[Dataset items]
A compound

[Properties]
- Formula: C20H33FO3
- Exact mass: 340.2414
- Mol weight: 340.4726

This compound is (3alpha,5beta,11beta,17beta)-9-Fluoro-17-methylandrostane-3,11,17-triol.
KEGG compound C14616
Also called: 9alpha-Fluoro-17alpha-methyl-5beta-androstane-3alpha,11beta,17-triol

[Cross-references]
- CAS: 53649-14-2
- PubChem: 17395616
- ChEBI: 34003
- NIKKAJI: J2.788.572A
- [Chelating Agents binds to Copper] which results in increased expression of KITLG mRNA (PMID 30911355)
- [Chelating Agents binds to Copper] which results in increased expression of KRAS mRNA (PMID 30911355)
- [Chelating Agents binds to Copper] which results in increased expression of LAMA1 mRNA (PMID 30911355)
- [Chelating Agents binds to Copper] which results in increased expression of LAMA3 mRNA (PMID 30911355)
- [Chelating Agents binds to Copper] which results in decreased expression of LAMA5 mRNA (PMID 30911355)
- [Chelating Agents binds to Copper] which results in decreased expression of LAMB1 mRNA (PMID 30911355)
- [Chelating Agents binds to Copper] which results in decreased expression of LAMB2 mRNA (PMID 30911355)
- [Chelating Agents binds to Copper] which results in increased expression of LAMB3 mRNA (PMID 30911355)
- [Chelating Agents binds to Copper] which results in increased expression of LAMC1 mRNA (PMID 30911355)
- [Chelating Agents binds to Copper] which results in increased expression of LAMC2 mRNA (PMID 30911355)
- [Chelating Agents binds to Copper] which results in decreased expression of LAMC3 mRNA (PMID 30911355)
- [Chelating Agents binds to Copper] which results in increased expression of LAMTOR3 mRNA (PMID 30911355)
- [Chelating Agents binds to Copper] which results in increased expression of LMNA mRNA (PMID 30911355)
- [Chelating Agents binds to Copper] which results in decreased expression of LMNB1 mRNA (PMID 30911355)
- [Chelating Agents binds to Copper] which results in decreased expression of LMNB2 mRNA (PMID 30911355)
- [Chelating Agents binds to Copper] which results in increased expression of LPAR2 mRNA (PMID 30911355)
- [Chelating Agents binds to Copper] which results in increased expression of LPAR5 mRNA (PMID 30911355)
- [Chelating Agents binds to Copper] which results in increased expression of LRP5 mRNA (PMID 30911355)
- [Chelating Agents binds to Copper] which results in decreased expression of LTBR mRNA (PMID 30911355)
- [Chelating Agents binds to Copper] which results in increased expression of LYN mRNA (PMID 30911355)
- [Chelating Agents binds to Copper] which affects the expression of MAD2L2 mRNA (PMID 30911355)
- [Chelating Agents binds to Copper] which results in increased expression of MAFB mRNA (PMID 31162603)
- [Chelating Agents binds to Copper] which results in increased expression of MALT1 mRNA (PMID 30911355)
- [Chelating Agents binds to Copper] which results in increased expression of MAP2K1 mRNA (PMID 30911355)
- [Chelating Agents binds to Copper] which affects the expression of MAP2K2 mRNA (PMID 30911355)
- [Chelating Agents binds to Copper] which results in increased expression of MAP2K3 mRNA (PMID 30911355)
- [Chelating Agents binds to Copper] which results in increased expression of MAP2K4 mRNA (PMID 30911355)
- [Chelating Agents binds to Copper] which results in increased expression of MAP2K5 mRNA (PMID 30911355)
- [Chelating Agents binds to Copper] which results in decreased expression of MAP2K6 mRNA (PMID 30911355)
- [Chelating Agents binds to Copper] which results in increased expression of MAP2K7 mRNA (PMID 30911355)
- [Chelating Agents binds to Copper] which results in increased expression of MAP3K1 mRNA (PMID 30911355)
- [Chelating Agents binds to Copper] which results in decreased expression of MAP3K11 mRNA (PMID 30911355)
- [Chelating Agents binds to Copper] which results in increased expression of MAP3K14 mRNA (PMID 30911355)
- [Chelating Agents binds to Copper] which results in increased expression of MAP3K2 mRNA (PMID 30911355)
- [Chelating Agents binds to Copper] which results in increased expression of MAP3K3 mRNA (PMID 30911355)
- [Chelating Agents binds to Copper] which results in increased expression of MAP3K4 mRNA (PMID 30911355)
- [Chelating Agents binds to Copper] which results in decreased expression of MAP3K5 mRNA (PMID 30911355)
- [Chelating Agents binds to Copper] which results in decreased expression of MAP3K6 mRNA (PMID 30911355)
- [Chelating Agents binds to Copper] which results in increased expression of MAP3K8 mRNA (PMID 30911355)
- [Chelating Agents binds to Copper] which results in decreased expression of MAP4K2 mRNA (PMID 30911355)
- [Chelating Agents binds to Copper] which results in increased expression of MAP4K3 mRNA (PMID 30911355)
- [Chelating Agents binds to Copper] which results in increased expression of MAP4K4 mRNA (PMID 30911355)
- [Chelating Agents binds to Copper] which results in decreased phosphorylation of MAPK1 protein (PMID 30911355)
- [Chelating Agents binds to Copper] which results in increased expression of MAPK1 mRNA (PMID 30911355)
- [Chelating Agents binds to Copper] which results in decreased expression of MAPK12 mRNA (PMID 30911355)
- [Chelating Agents binds to Copper] which results in decreased expression of MAPK3 mRNA (PMID 30911355)
- [Chelating Agents binds to Copper] which results in decreased phosphorylation of MAPK3 protein (PMID 30911355)
- [Chelating Agents binds to Copper] which results in increased expression of MAPK7 mRNA (PMID 30911355)
- [Chelating Agents binds to Copper] which results in increased expression of MAPK8 mRNA (PMID 30911355)
- [Chelating Agents binds to Copper] which results in decreased expression of MAPK8IP2 mRNA (PMID 30911355, 31162603)
- [Chelating Agents binds to Copper] which results in decreased expression of MAPK8IP3 mRNA (PMID 30911355)
- [Chelating Agents binds to Copper] which results in decreased expression of MAPKAPK3 mRNA (PMID 30911355)
- [Chelating Agents binds to Copper] which results in increased expression of MAPKAPK5 mRNA (PMID 30911355)
- [Chelating Agents binds to Copper] which results in decreased expression of MATN2 mRNA (PMID 31162603)
- [Chelating Agents binds to Copper] which results in increased expression of MAX mRNA (PMID 30911355)
- [Chelating Agents binds to Copper] which affects the expression of MCL1 mRNA (PMID 30911355)
- [Chelating Agents binds to Copper] which results in decreased expression of MCM2 mRNA (PMID 30911355)
- [Chelating Agents binds to Copper] which results in decreased expression of MCM3 mRNA (PMID 30911355)
- [Chelating Agents binds to Copper] which results in decreased expression of MCM4 mRNA (PMID 30911355)
- [Chelating Agents binds to Copper] which results in decreased expression of MCM5 mRNA (PMID 30911355)
- [Chelating Agents binds to Copper] which results in decreased expression of MCM6 mRNA (PMID 30911355)
- [Chelating Agents binds to Copper] which results in decreased expression of MCM7 mRNA (PMID 30911355)
- [Chelating Agents binds to Copper] which results in increased expression of MDM2 mRNA (PMID 30911355)
- [Chelating Agents binds to Copper] which results in increased expression of MDM4 mRNA (PMID 30911355)
- [Chelating Agents binds to Copper] which results in decreased expression of MECOM mRNA (PMID 30911355)
- [Chelating Agents binds to Copper] which affects the expression of MET mRNA (PMID 30911355)
- [Chelating Agents binds to Copper] which results in increased expression of MGST1 mRNA (PMID 30911355)
- [Chelating Agents binds to Copper] which results in increased expression of MGST3 mRNA (PMID 30911355)
- [Chelating Agents binds to Copper] which results in decreased expression of MITF mRNA (PMID 30911355)
- [Chelating Agents binds to Copper] which results in increased expression of MKNK2 mRNA (PMID 30911355)
- [Chelating Agents binds to Copper] which results in decreased expression of MLH1 mRNA (PMID 30911355)
- [Chelating Agents binds to Copper] which results in decreased expression of MRAS mRNA (PMID 30911355)
- [Chelating Agents binds to Copper] which results in decreased expression of MSH2 mRNA (PMID 30911355)
- [Chelating Agents binds to Copper] which results in decreased expression of MSH6 mRNA (PMID 30911355)
- [Chelating Agents binds to Copper] which results in increased expression of MTHFD2 mRNA (PMID 30911355)
- [Chelating Agents binds to Copper] which results in decreased expression of MTOR mRNA (PMID 30911355)
- [Chelating Agents binds to Copper] which results in increased expression of MYC mRNA (PMID 30911355)
- [Chelating Agents binds to Copper] which results in decreased expression of NAPA mRNA (PMID 31162603)
- [Chelating Agents binds to Copper] which results in increased expression of NAV1 mRNA (PMID 31162603)
- [Chelating Agents binds to Copper] which results in increased expression of NCOA3 mRNA (PMID 30911355)
- [Chelating Agents binds to Copper] which results in decreased expression of NCOA4 mRNA (PMID 30911355)
- [Chelating Agents binds to Copper] which results in increased expression of NF1 mRNA (PMID 30911355)
- [Chelating Agents binds to Copper] which affects the expression of NFE2L2 mRNA (PMID 30911355)
- [Chelating Agents binds to Copper] which results in increased expression of NFE2L2 mRNA (PMID 30911355)
- [Chelating Agents binds to Copper] which results in increased expression of NFKB1 mRNA (PMID 30911355)
- [Chelating Agents binds to Copper] which affects the expression of NFKB2 mRNA (PMID 30911355)
- [Chelating Agents binds to Copper] which affects the expression of NFKBIA mRNA (PMID 30911355)
- [Chelating Agents binds to Copper] which results in decreased phosphorylation of NFKBIA protein (PMID 30911355)
- [Chelating Agents binds to Copper] which results in increased expression of NGF mRNA (PMID 30911355)
- [Chelating Agents binds to Copper] which affects the expression of NGFR mRNA (PMID 30911355)
- [Chelating Agents binds to Copper] which results in decreased expression of NKX2-5 mRNA (PMID 31162603)
- [Chelating Agents binds to Copper] which results in increased expression of NKX3-1 mRNA (PMID 30911355)
- [Chelating Agents binds to Copper] which results in increased expression of NQO1 mRNA (PMID 30911355)
- [Chelating Agents binds to Copper] which results in decreased expression of NR4A1 mRNA (PMID 30911355)
- [Chelating Agents binds to Copper] which results in increased expression of NRAS mRNA (PMID 30911355)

▶ [WORK REQUIRED]: Looking at the records above, return exactly the lines from the line with "This compound is" to the line with "LAMA5 mRNA (PMID 30911355)", both ends included.

▶ [TASK RESULT]:
This compound is (3alpha,5beta,11beta,17beta)-9-Fluoro-17-methylandrostane-3,11,17-triol.
KEGG compound C14616
Also called: 9alpha-Fluoro-17alpha-methyl-5beta-androstane-3alpha,11beta,17-triol

[Cross-references]
- CAS: 53649-14-2
- PubChem: 17395616
- ChEBI: 34003
- NIKKAJI: J2.788.572A
- [Chelating Agents binds to Copper] which results in increased expression of KITLG mRNA (PMID 30911355)
- [Chelating Agents binds to Copper] which results in increased expression of KRAS mRNA (PMID 30911355)
- [Chelating Agents binds to Copper] which results in increased expression of LAMA1 mRNA (PMID 30911355)
- [Chelating Agents binds to Copper] which results in increased expression of LAMA3 mRNA (PMID 30911355)
- [Chelating Agents binds to Copper] which results in decreased expression of LAMA5 mRNA (PMID 30911355)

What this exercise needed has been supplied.